My wife received a bill for $45 from an eye doctor for a vision test prior to cataract surgery. Medicare did not approve the charge for this service and paid nothing. Medicare did approve charges for all other services and paid the approved amounts, which the doctor accepted because he accepts Medicare Assignment.
My question is since the doctor accepts Medicare Assignment, doesn't that mean he has agreed to charge no more than the Medicare Approved Amount for a service (which in this case is $0)? If so, why did she receive this bill?
Is a doctor allowed to bill a patient for a service that Medicare doesn't pay for when he accepts Medicare Assignment?
Thanks for any information you can provide.
https://www.medicare.gov/basics/costs/medicare-costs/provider-accept-Medicare
What this means is a doctor cannot charge you more than Medicare feels in reasonable. Such as:
Dr charges $1000 for the service, Medicare feels $600 is reasonable and pays 80% of the $600= $480. The paper work is sent on to your supplemental who may pay the 20% Medicare does not. Which is $120. (I have a share plan with my supplimental so I always owe something)
In the case above, the difference of $400 cannot be billed to u because the doctor has excepted assignment. He excepts what Medicare feels is reasonable. Refraction is not covered by Medicare so not part of the assignment. Dr. can bill for the service.
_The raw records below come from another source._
SRR9205593.asm1 (Gibbons-Lab/2021_microbiome_course_data): Pentose phosphate pathway
Organism: an organism or community that the file does not name
15 reactions and 20 genes.
The model file names no subsystems; reactions are grouped by the subsystem or pathway that their identifiers have in BiGG, VMH, KEGG or MetaCyc.

- D-Glucose 6-phosphate + NADP+ <=> 6-phospho-D-glucono-1,5-lactone + H+ + NADPH in the cytosol. Glucose 6-phosphate dehydrogenase (EC 1.1.1.363, 1.1.1.49), encoded by k141_101_96.
- 6-phospho-D-glucono-1,5-lactone + H2O => 6-Phospho-D-gluconate + H+ in the cytosol. 6-phosphogluconolactonase (EC 3.1.1.31), encoded by k141_101_96 or k141_101_97 or k141_44_175 or k141_59_65 or k141_85_19.
- 6-Phospho-D-gluconate => 2-Dehydro-3-deoxy-D-gluconate 6-phosphate + H2O in the cytosol. 6-phosphogluconate dehydratase (EC 4.2.1.12), encoded by k141_47_66.
- 2-Dehydro-3-deoxy-D-gluconate 6-phosphate => Glyceraldehyde 3-phosphate + Pyruvate in the cytosol. 2-dehydro-3-deoxy-phosphogluconate aldolase (EC 4.1.2.14, 4.1.2.55), encoded by k141_32_88.
- Glyceraldehyde 3-phosphate + Sedoheptulose 7-phosphate <=> D-Erythrose 4-phosphate + D-Fructose 6-phosphate in the cytosol. Transaldolase (EC 2.2.1.2), encoded by k141_100_135.
- Sedoheptulose 1,7-bisphosphate <=> Dihydroxyacetone phosphate + D-Erythrose 4-phosphate in the cytosol. Sedoheptulose 1,7-bisphosphate D-glyceraldehyde-3-phosphate-lyase (EC 4.1.2.13), encoded by k141_33_27.
- D-Erythrose 4-phosphate + D-Xylulose 5-phosphate <=> D-Fructose 6-phosphate + Glyceraldehyde 3-phosphate in the cytosol. Transketolase (EC 2.2.1.1), encoded by k141_56_12 or k141_90_100 or k141_90_99 or (k141_90_100 and k141_90_99).
- Alpha-D-Ribose 5-phosphate + D-Xylulose 5-phosphate <=> Glyceraldehyde 3-phosphate + Sedoheptulose 7-phosphate in the cytosol. Transketolase (EC 2.2.1.1), encoded by k141_56_12 or k141_90_100 or k141_90_99 or (k141_90_100 and k141_90_99).
- ATP + Sedoheptulose 7-phosphate => ADP + H+ + Sedoheptulose 1,7-bisphosphate in the cytosol. Phosphofructokinase (s7p) (EC 2.7.1.11), encoded by k141_47_83 or k141_90_131.
- H2O + Sedoheptulose 1,7-bisphosphate => Phosphate + Sedoheptulose 7-phosphate in the cytosol. Sedoheptulose-bisphosphatase (EC 3.1.3.11, 3.1.3.37), encoded by k141_101_87.
- 6-Phospho-D-gluconate + NADP+ => CO2 + NADPH + D-Ribulose 5-phosphate in the cytosol. Phosphogluconate dehydrogenase (EC 1.1.1.351, 1.1.1.44), encoded by k141_101_95.
- D-Ribulose 5-phosphate <=> D-Xylulose 5-phosphate in the cytosol. Ribulose 5-phosphate 3-epimerase (EC 5.1.3.1), encoded by k141_36_142.
- Alpha-D-Ribose 5-phosphate <=> D-Ribulose 5-phosphate in the cytosol. Ribose-5-phosphate isomerase (EC 5.3.1.6), encoded by k141_47_123 or k141_56_11.
- D-Glucose 6-phosphate <=> Beta D glucose 6 phosphate in the cytosol. Glucose 6 phosphate isomerase (EC 5.1.3.15, 5.3.1.9), encoded by k141_47_1.
- Beta D glucose 6 phosphate + NADP+ => 6-phospho-D-glucono-1,5-lactone + H+ + NADPH in the cytosol. Beta-D-Glucose-6-phosphate NADP+ 1-oxoreductase (EC 1.1.1.363, 1.1.1.49), encoded by k141_101_96.

Genes: k141_32_88, k141_47_66, k141_33_27, k141_101_96, k141_47_1, k141_101_95, k141_47_83, k141_90_131, k141_101_97, k141_44_175, k141_59_65, k141_85_19, k141_36_142, k141_47_123, k141_56_11, k141_101_87, k141_100_135, k141_56_12, k141_90_100, k141_90_99
1155096.3 (emmamglass/PATHGENN): Glycolysis / Gluconeogenesis
Organism: Borrelia crocidurae str. Achema
19 reactions and 20 genes.
The model file names no subsystems; reactions are grouped by the subsystem or pathway that their identifiers have in BiGG, VMH, KEGG or MetaCyc.

- Dihydrolipoamide + Acetyl-CoA <-> S-Acetyldihydrolipoamide + CoA in the cytosol. DIHYDLIPACETRANS-RXN (EC 2.3.1.12), encoded by btc:CT43_CH2764.
- L-Lactate + NAD <-> NADH + Pyruvate + H+ in the cytosol. (S)-Lactate:NAD+ oxidoreductase (EC 1.1.1.27), encoded by bcw:Q7M_92.
- ADP + Phosphoenolpyruvate + H+ <-> ATP + Pyruvate in the cytosol. ATP:pyruvate 2-O-phosphotransferase (EC 2.7.1.40), encoded by bcw:Q7M_357.
- ALPHA-D-GLUCOSE + Protein N-pros-phosphohistidine <-> Protein histidine + 6-O-phosphonato-alpha-D-glucopyranose in the cytosol. Protein-N(pai)-phosphohistidine:sugar N(pai)-phosphotransferase (EC 2.7.1.69), encoded by bcw:Q7M_1360 or bcw:Q7M_653 or bcw:Q7M_122 or bcw:Q7M_567.
- Salicin + Protein N-pros-phosphohistidine <-> Salicin-6P + Protein histidine in the cytosol. Protein-N(pai)-phosphohistidine:sugar N(pai)-phosphotransferase (EC 2.7.1.69), encoded by bcw:Q7M_567.
- Ursin + Protein N-pros-phosphohistidine <-> Arbutin-6P + Protein histidine in the cytosol. Protein-N(pai)-phosphohistidine:sugar N(pai)-phosphotransferase (EC 2.7.1.69), encoded by bcw:Q7M_567.
- 6-O-phosphonato-alpha-D-glucopyranose <-> 6-O-phosphonato-beta-D-fructofuranose in the cytosol. RXN-6182 (EC 5.3.1.9), encoded by bcw:Q7M_741.
- ATP + 6-O-phosphonato-beta-D-fructofuranose <-> 1,6-di-O-phosphonato-beta-D-fructofuranose + ADP + H+ in the cytosol. 6-phosphofructokinase (EC 2.7.1.11), encoded by bcw:Q7M_738.
- 1,6-di-O-phosphonato-beta-D-fructofuranose <-> Glycerone-phosphate + Glyceraldehyde3-phosphate in the cytosol. 1,6-Diphosphofructose aldolase (EC 4.1.2.13), encoded by bcw:Q7M_450.
- Glyceraldehyde3-phosphate <-> Glycerone-phosphate in the cytosol. Triosephosphate Isomerase (EC 5.3.1.1), encoded by bdu:BDU_59.
- Glyceraldehyde3-phosphate + NAD + Phosphate <-> 1,3-Bisphospho-D-glycerate + NADH + H+ in the cytosol. 3-phosphoglyceraldehyde dehydrogenase (EC 1.2.1.12, 1.2.1.59), encoded by bcw:Q7M_60.
- ATP + 3-Phosphoglycerate <-> ADP + 1,3-Bisphospho-D-glycerate in the cytosol. 3-PGK (EC 2.7.2.3), encoded by bcw:Q7M_59.
- ATP + ALPHA-D-GLUCOSE <-> ADP + H+ + 6-O-phosphonato-alpha-D-glucopyranose in the cytosol. ATP:alpha-D-glucose 6-phosphotransferase (EC 2.7.1.1, 2.7.1.2), encoded by nmk:CHR53_03970 or myl:C3E77_01360 or bce:BC0441.
- beta-D-Glucose + ATP <-> ADP + H+ + beta-D-Glucose 6-phosphate in the cytosol. Glucokinase (EC 2.7.1.1, 2.7.1.2), encoded by nmk:CHR53_03970 or myl:C3E77_01360 or bce:BC0441.
- D-glucose-6-phosphate <-> beta-D-Glucose 6-phosphate in the cytosol. Glucose-6-Phosphate Isomerase (EC 5.1.3.15, 5.3.1.9), encoded by bcw:Q7M_741.
- beta-D-Glucose 6-phosphate <-> D-fructose-6-phosphate in the cytosol. Glucose-6-Phosphate Isomerase (EC 5.3.1.9), encoded by bcw:Q7M_741.
- Glucose-1-phosphate <-> D-glucose-6-phosphate in the cytosol. Phosphoglucomutase (EC 5.4.2.2, 5.4.2.5), encoded by scou:SCORR_v1c07590 or bcw:Q7M_10.
- 3-Phosphoglycerate <-> 2-Phospho-D-glycerate in the cytosol. 2-Phospho-D-glycerate 2,3-phosphomutase (EC 5.4.2.1, 5.4.2.11, 5.4.2.12), encoded by bcw:Q7M_667.
- 2-Phospho-D-glycerate <-> H2O + Phosphoenolpyruvate in the cytosol. 14-3-2-protein (EC 4.2.1.11), encoded by bcw:Q7M_345.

Your supplimental is showing you that Medicare did not cover the $40. The supplimental will only pay for what Medicare authorizes so they will not cover it either. You owe the $40.
When working with Medicare and supplementals, the supplemental statement is what you go by. Thats what the doctor bills by. The balance owed on the supplemental statement.
Dr bills Medicare, Medicare pays 80% of what they consider reasonable, they then send that info to the supplemental on record. Hopefully, the supplemental pays the 20%. It all has to do with the supplemental contract. I have BS/BC. My Mom had AARP United health and we both had a share clause so always have a balance due.
I hope this helped.
The receptionist at my opthamologist tells me this every time we visit the office.
This is NOT an example of "balance billing". This is a non-covered service and the patient should be informed it when checking in.
A good example is the PT my husband uses. Medicare pays for his PT sessions, but he receives and pays for other services at this center that are not covered. They are medical services, get billed to Medicare, who turn them down. We are able to deduct them if we itemize and reach the 7.5% threshold of our AGI.
I always have to pay $50 for this part of the exam. I just updated my information for my eye doctor and I signed knowing this would be a cost to me.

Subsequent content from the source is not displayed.